Supplied material ->
Acceptor + 4-hydroxy-3-methylbenzyl alcohol <=> Donor-H2 + 4-hydroxy-3-methylbenzaldehyde
  unnamed reaction, rxn43325; MetaCyc RXN-16968; not balanced as written (CPDFORMERROR)
UDP-glucose + 1,1'-bis-valienamine <=> UDP + H+ + validienamycin
  unnamed reaction, rxn43326; dG'0 -1.5 +/- 0.6 kcal/mol (eQuilibrator); MetaCyc RXN-17382
ACP + 3-hydroxyquinaldate adenylate <=> AMP + H+ + 3-hydroxyquinaldyl-ACP
  unnamed reaction, rxn43328; MetaCyc RXN-17171; not balanced as written (MI:C:3/H:4/N:1/O:1/R:1|CI:2)
S-Adenosyl-L-methionine + 13(1)-Oxo-Mg-protoporphyrin IX 13-monomethyl ester <=> L-Methionine + H+ + 5'-Deoxyadenosine + Divinylprotochlorophyllide
  unnamed reaction, rxn43329; MetaCyc RXN-8799
O2 + 2 H+ + 4,4-Dimethyl-5alpha-cholesta-8-en-3beta-ol + 2 FERROCYTOCHROME-B5 <=> H2O + 4alpha-hydroxymethyl-4beta-methyl-5alpha-cholesta-8-en-3beta-ol + 2 FERRICYTOCHROME-B5
  4,4-dimethyl-5alpha-cholesta-8-en-3-beta-ol 4-hydroxylase, rxn43332; MetaCyc RXN66-15
H2O + 5-hydroxy-CTP => PPi + H+ + 5-hydroxy-CMP
  unnamed reaction, rxn43334; MetaCyc RXN-14188
ATP + D-erythro-D-gluco-octose 8-phosphate <=> ADP + H+ + D-erythro-D-gluco-octose alpha-1,8-bisphosphate
  unnamed reaction, rxn43335; dG'0 -2.6 +/- 0.4 kcal/mol (eQuilibrator); MetaCyc RXN-15793
S-Adenosyl-L-methionine + MmGT <=> S-Adenosyl-homocysteine + H+ + BmGT
  unnamed reaction, rxn43336; MetaCyc RXN-16212
CoA => 2 Acetyl-CoA
  unnamed reaction, rxn43338; MetaCyc ACETYL-COA-ACETYLTRANSFER-RXN; not balanced as written (MI:C:-25/H:-36/N:-7/O:-18/P:-3/S:-1|CI:4)
4 H+ + Nitrate + 3 e- <=> 2 H2O + NO
  unnamed reaction, rxn43339; MetaCyc RXN-15858; not balanced as written (MI:R:-3|CI:-3)
FAD + (3E,5E,7E,10R,12R,13E,16R,17R,18S,22S)-22-ethyl-10,12,16,18-tetrahydroxy-17-methyl-1-oxacyclodocosa-3,5,7,13-tetraen-2-one <=> FADH2 + (3E,5E,7E,10R,12R,13E,17R,18S,22S)-22-ethyl-10,12,18-trihydroxy-17-methyl-1-oxacyclodocosa-3,5,7,13-tetraene-2,16-dione
  unnamed reaction, rxn43342; MetaCyc RXN-13626
3-(indol-3-yl)acryloyl-CoA + (R)-3-(indol-3-yl)lactate <=> 3-(3-indolyl)acrylic acid + (R)-3-(indol-3-yl)lactoyl-CoA
  unnamed reaction, rxn43343; dG'0 -0.0 +/- 0.0 kcal/mol (eQuilibrator); MetaCyc RXN-19895; Rhea 59252, 59253, 59254, 59255
(2E)-Dodecenoyl-[acp] <=> 2 H+ + 3Z-dodec-3-enoyl-ACPs
  unnamed reaction, rxn43344; MetaCyc RXN-16614; not balanced as written (CI:2)
O2 + Reduced flavin + 4-coumaroyl-4'-hydroxyphenyllactate <=> H2O + H+ + Flavin + 4-coumaroyl-3',4'-dihydroxyphenyllactate
  unnamed reaction, rxn43346; MetaCyc RXN-7630
NADPH + O2 + H+ + Mycinamicin IV => H2O + NADP + Mycinamicin V
  unnamed reaction, rxn43347; MetaCyc RXN-15049
a nascent peptidoglycan with D,D cross-links (meso-diaminopimelate containing) <=> H+ + Bactoprenyl diphosphate + a mature peptidoglycan with D,D cross-links (meso-diaminopimelate containing)
  unnamed reaction, rxn43349; MetaCyc RXN-16689
NADP + Donor-H2 <=> H+ + Acceptor + 1,2-dihydro-beta-NADP
  unnamed reaction, rxn43351; MetaCyc RXN-16769; not balanced as written (CPDFORMERROR)
NADPH + H+ + isopatulin <=> NADP + (5E)-5-(2-hydroxyethylidene)-4-(hydroxymethyl)furan-2-one
  ascladiol synthase, rxn43352; MetaCyc RXN-15484; Rhea 62224, 62225, 62226, 62227
L-Methionine + 5'-Deoxyadenosine + cob(III)alamin + 2-methyltetrahymanol => S-Adenosyl-L-methionine + Tetrahymanol + Methylcobalamin
  unnamed reaction, rxn43353; MetaCyc RXN-13534; not balanced as written (MI:-:-1)
omega-carboxyphylloquinone => D-glucuronosyl-(4E)-4-methyl-6-(3-methyl-1,4-dioxonaphthalen-2-yl)hex-4-enoate
  unnamed reaction, rxn43354; MetaCyc RXN-19685; not balanced as written (MI:C:-13/H:-26)
O2 + 2 H+ + Reduced-flavodoxins + 7-Hydroxyacyl-acyl-carrier-proteins <=> H2O + Oxidized-flavodoxins + 7-8-Dihydroxyacyl-acyl-carrier-proteins
  unnamed reaction, rxn43357; MetaCyc RXN-13836; not balanced as written (CI:-2)
2 H+ + Gluconolactone + 2 e- <=> D-Glucose
  unnamed reaction, rxn43358; MetaCyc RXN0-6372; not balanced as written (MI:R:-2|CI:-2)
O2 + Tamarixetin + Reduced flavin <=> H2O + Formaldehyde + Quercetin + Flavin
  unnamed reaction, rxn43359; MetaCyc RXN66-589
3-deacetyl-3-(1-hydroxyethyl)-bacteriochlorophyllide g <=> H2O + bacteriochlorophyllide g
  unnamed reaction, rxn43361; MetaCyc RXN-17478
GDP-mannose + O-D-MANNOSYL-PROTEIN <=> GDP + H+ + Man-12-Man-Proteins
  unnamed reaction, rxn43362; MetaCyc RXN3O-9783
H2O + 2-phenylethylglucosinolate <=> D-Glucose + H+ + 2-(2-phenylethyl)-thiohydroximate-O-sulfate
  unnamed reaction, rxn43363; MetaCyc RXN-18227
2-(dihydroxymethyl)furan => H2O + Furfural
  unnamed reaction, rxn43364; MetaCyc RXN-15854
3 O2 + 5 H+ + Cholesterol + 6 Reduced-ferredoxins <=> 4 H2O + 6 Oxidized-ferredoxins + (25R)-26-carboxycholesterol
  unnamed reaction, rxn43366; MetaCyc RXN-17659
ATP + L-Pipecolate + ACP <=> PPi + AMP + CPD-17983
  unnamed reaction, rxn43367; MetaCyc RXN-16682; not balanced as written (MI:C:3/H:4/N:1/O:1/R:1|CI:2)
O2 + 6-Methylthiohexanaldoxime + Reduced flavin <=> H2O + H+ + Flavin + 6-methylthiohexanonitrile oxide
  unnamed reaction, rxn43369; MetaCyc RXN-11416
H2O + H+ + Acyl-homoserine-lactones <=> L-Homoserine lactone + Carboxylates
  unnamed reaction, rxn43370; MetaCyc 3.5.1.97-RXN
4-[(E)-2-(3,4-dihydroxyphenyl)ethenyl]-1,7-dihydroxy-2,3,5-trioxabicyclo[2.2.2]oct-7-en-6-one => CO2 + H+ + excited state (2E,5E)-6-(3,4-dihydroxyphenyl)-2-hydroxy-4-oxohexa-2,5-dienoate
  unnamed reaction, rxn43371; MetaCyc RXN-19088
O2 + (5Z)-tetradec-5-enoyl-CoA => H2O2 + 2-trans,5-cis-tetradecadienoyl-CoA
  unnamed reaction, rxn43375; MetaCyc RXN-14576
O2 + H+ + Carnitine + NADH-P-OR-NOP <=> H2O + (CH3)3N + NAD-P-OR-NOP + (3R)-3-hydroxy-4-oxobutanoate
  unnamed reaction, rxn43376; MetaCyc RXN-5921
O2 + Reduced flavin + 7-deoxyloganetic alcohol <=> 2 H2O + H+ + Flavin + (1R,4aS,7S,7aR)-1-hydroxy-7-methyl-1,4a,5,6,7,7a-hexahydrocyclopenta[c]pyran-4-carbaldehyde
  unnamed reaction, rxn43377; MetaCyc RXN-9371
DMAPP + CPD-19788 <=> PPi + BETA-ACIDS
  unnamed reaction, rxn43378; MetaCyc RXN-18451; Rhea 51760, 51761, 51762, 51763
H2O + ATP + a cis-methoxy-C59-meroacyl-[acp] <=> PPi + ACP + CPD1G-204
  cis-methoxy-C59-meroacyl-[acp] synthetase, rxn43379; MetaCyc RXN1G-4140; not balanced as written (MI:C:-3/H:-4/N:-1/O:-1/R:-1|CI:-2)
NADPH + O2 + H+ + 20-deoxo-20-dihydro-12,13-deepoxyrosamicin => H2O + NADP + 20-deoxo-20-dihydrorosamicin
  unnamed reaction, rxn43381; MetaCyc RXN-16753
ACP + 3-hydroxy-4-methylanthranilyl-adenylate <=> AMP + H+ + 4-HMA-AcmD-Proteins
  unnamed reaction, rxn43383; MetaCyc RXN-17075; not balanced as written (MI:C:3/H:4/N:1/O:1/R:1|CI:2)
H+ + N,N-diethylethanamine oxide => Acetaldehyde + diethylamine
  triethylamine-N-oxide acetaldehyde-lyase, rxn43384; MetaCyc RXN-13593
Plant-Arabinogalactans-II <=> Galactose + D-Mannose + L-Fucose + L-Arabinofuranose + GLUCURONATE
  unnamed reaction, rxn43385; MetaCyc RXN-19761; not balanced as written (MI:C:-20/H:-25/O:-12/R:-2|CI:-1)
S-Adenosyl-L-methionine + 4prime-Hydroxyflavanones <=> S-Adenosyl-homocysteine + H+ + 4-Methoxyflavanones
  unnamed reaction, rxn43386; MetaCyc RXN-12719; not balanced as written (MI:H:1/R:-1)
S-Adenosyl-L-methionine + 17-O-Acetylnorajmaline <=> S-Adenosyl-homocysteine + 17-O-Acetylajmaline
  unnamed reaction, rxn43387; MetaCyc RXN-8219
UDP-D-galactopyranose + Type-2-H-Antigen <=> UDP + H+ + Type-2-B-antigen
  unnamed reaction, rxn43389; MetaCyc RXN-18245
H2O + Maltodextrins <=> D-Glucose + Maltose
  unnamed reaction, rxn43391; MetaCyc RXN-12188; not balanced as written (MI:H:1/R:-1)
Carnitine + Myristoyl-CoA <=> CoA + O-myristoyl-L-carnitine
  unnamed reaction, rxn43392; dG'0 -0.7 +/- 0.4 kcal/mol (eQuilibrator); MetaCyc RXN-18370; Rhea 44832, 44833, 44834, 44835
2 H+ + 5-Phospho-terminated-DNAs + DNA-Ligase-L-lysine-guanylate <=> BCCP-monomers + G-5-prime-PP-5-prime-DNA
  unnamed reaction, rxn43393; MetaCyc RXN-17922
S-Adenosyl-L-methionine + Scrophulein <=> S-Adenosyl-homocysteine + H+ + 4H-1-Bbenzopyran-4-one, 5-hydroxy-6,7-dimethoxy-2-(4-methoxyphenyl)-
  unnamed reaction, rxn43394; MetaCyc RXN-15530
ATP + ACP + deoxypseudomonate B <=> PPi + AMP
  unnamed reaction, rxn43396; MetaCyc RXN-19873; not balanced as written (MI:C:-37/H:-64/N:-2/O:-15/P:-1/R:-1/S:-1|CI:2)
1,3-Propanediamine + Acceptor <=> 2 H+ + Donor-H2 + pyrazolidine
  unnamed reaction, rxn43398; MetaCyc RXN-7443; not balanced as written (CPDFORMERROR)
UDP-glucose + CPD-10359 <=> UDP + H+ + 2R-3S-Flavan-3-O-glucosides
  unnamed reaction, rxn43402; MetaCyc RXN-17699; not balanced as written (MI:H:1/O:1/R:-1)
Acetyl-CoA + 5 H+ + 6 Malonyl-CoA + ACP <=> H2O + 7 CoA + 6 CO2 + CPD-17794
  2-(2,4-dihydroxy-6-methylbenzoyl)benzene-1,3,5-triol synthase, rxn43404; MetaCyc RXN-16531; not balanced as written (CI:1)
H+ + (2-aminobenzoyl)acetate + Octanoylated-PqsC <=> CO2 + L-Cysteine-Desulfurases + 1-(2-aminophenyl)decane-1,3-dione
  unnamed reaction, rxn43406; MetaCyc RXN-17707
H+ + THIOHYDROXIMATE-O-SULFATES <=> Sulfate + ISOTHIOCYANATES
  unnamed reaction, rxn43407; MetaCyc RXN-8135
ATP + 3-{[(2E)-4-amino-4-oxobut-2-enoyl]amino}-L-alanine => PPi + N-3-fumaramoyl-(S)-2,3-diaminopropanoyl-adenylate
  unnamed reaction, rxn43408; MetaCyc RXN-16988
H2O + ginsenoside Rg2 <=> L-Rhamnose + ginsenoside Rh1
  unnamed reaction, rxn43409; dG'0 -2.3 +/- 0.5 kcal/mol (eQuilibrator); MetaCyc RXN-14585
Acceptor + (10bS, 4aR)-normaritidine <=> Donor-H2 + (4aR,10bS)-noroxomaritidine
  unnamed reaction, rxn43410; MetaCyc RXN-18137; not balanced as written (CPDFORMERROR)
Donor-H2 + 3,8,9-trihydroxy-urolithin <=> H2O + Acceptor + 3,8-dihydroxy-urolithin
  unnamed reaction, rxn43411; MetaCyc RXN-19217; not balanced as written (CPDFORMERROR)
UDP-glucose + curcumin 4'-O-beta-D-gentiobioside <=> UDP + H+ + curcumin 4'-O-beta-D-gentiotrioside
  unnamed reaction, rxn43412; dG'0 -3.0 +/- 0.6 kcal/mol (eQuilibrator); MetaCyc RXN-13813
2 H+ + 3-[(2Z,4Z)-5-carbamoyl-3-(dimethylamino)-4-hydroxypenta-2,4-dien-1-yl]-1,8-dihydroxy-4-methylnaphthalene-2-carboxylate <=> (2Z)-4-{9,10-dihydroxy-5-methyl-1-oxo-3H,4H-naphtho[2,3-c]pyran-3-yl}-4-(dimethylamino)-3-hydroxybut-2-enamide
  unnamed reaction, rxn43413; MetaCyc RXN-17972
H2O + ATP + L-Glutamine + cob(II)yrinate c-monoamide <=> ADP + Phosphate + L-Glutamate + Cob(II)yrinate diamide
  unnamed reaction, rxn43414; MetaCyc RXN-14257; Rhea 34551, 34552, 34553, 34554; not balanced as written (MI:-:-1/H:-1|CI:-1)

Brief -> Please output exactly the lines between the one holding "H2O + ATP + a" and the one holding "S-Adenosyl-L-methionine + Scrophulein" in the records above, inclusive, and nothing more.

Answer ->
H2O + ATP + a cis-methoxy-C59-meroacyl-[acp] <=> PPi + ACP + CPD1G-204
  cis-methoxy-C59-meroacyl-[acp] synthetase, rxn43379; MetaCyc RXN1G-4140; not balanced as written (MI:C:-3/H:-4/N:-1/O:-1/R:-1|CI:-2)
NADPH + O2 + H+ + 20-deoxo-20-dihydro-12,13-deepoxyrosamicin => H2O + NADP + 20-deoxo-20-dihydrorosamicin
  unnamed reaction, rxn43381; MetaCyc RXN-16753
ACP + 3-hydroxy-4-methylanthranilyl-adenylate <=> AMP + H+ + 4-HMA-AcmD-Proteins
  unnamed reaction, rxn43383; MetaCyc RXN-17075; not balanced as written (MI:C:3/H:4/N:1/O:1/R:1|CI:2)
H+ + N,N-diethylethanamine oxide => Acetaldehyde + diethylamine
  triethylamine-N-oxide acetaldehyde-lyase, rxn43384; MetaCyc RXN-13593
Plant-Arabinogalactans-II <=> Galactose + D-Mannose + L-Fucose + L-Arabinofuranose + GLUCURONATE
  unnamed reaction, rxn43385; MetaCyc RXN-19761; not balanced as written (MI:C:-20/H:-25/O:-12/R:-2|CI:-1)
S-Adenosyl-L-methionine + 4prime-Hydroxyflavanones <=> S-Adenosyl-homocysteine + H+ + 4-Methoxyflavanones
  unnamed reaction, rxn43386; MetaCyc RXN-12719; not balanced as written (MI:H:1/R:-1)
S-Adenosyl-L-methionine + 17-O-Acetylnorajmaline <=> S-Adenosyl-homocysteine + 17-O-Acetylajmaline
  unnamed reaction, rxn43387; MetaCyc RXN-8219
UDP-D-galactopyranose + Type-2-H-Antigen <=> UDP + H+ + Type-2-B-antigen
  unnamed reaction, rxn43389; MetaCyc RXN-18245
H2O + Maltodextrins <=> D-Glucose + Maltose
  unnamed reaction, rxn43391; MetaCyc RXN-12188; not balanced as written (MI:H:1/R:-1)
Carnitine + Myristoyl-CoA <=> CoA + O-myristoyl-L-carnitine
  unnamed reaction, rxn43392; dG'0 -0.7 +/- 0.4 kcal/mol (eQuilibrator); MetaCyc RXN-18370; Rhea 44832, 44833, 44834, 44835
2 H+ + 5-Phospho-terminated-DNAs + DNA-Ligase-L-lysine-guanylate <=> BCCP-monomers + G-5-prime-PP-5-prime-DNA
  unnamed reaction, rxn43393; MetaCyc RXN-17922
S-Adenosyl-L-methionine + Scrophulein <=> S-Adenosyl-homocysteine + H+ + 4H-1-Bbenzopyran-4-one, 5-hydroxy-6,7-dimethoxy-2-(4-methoxyphenyl)-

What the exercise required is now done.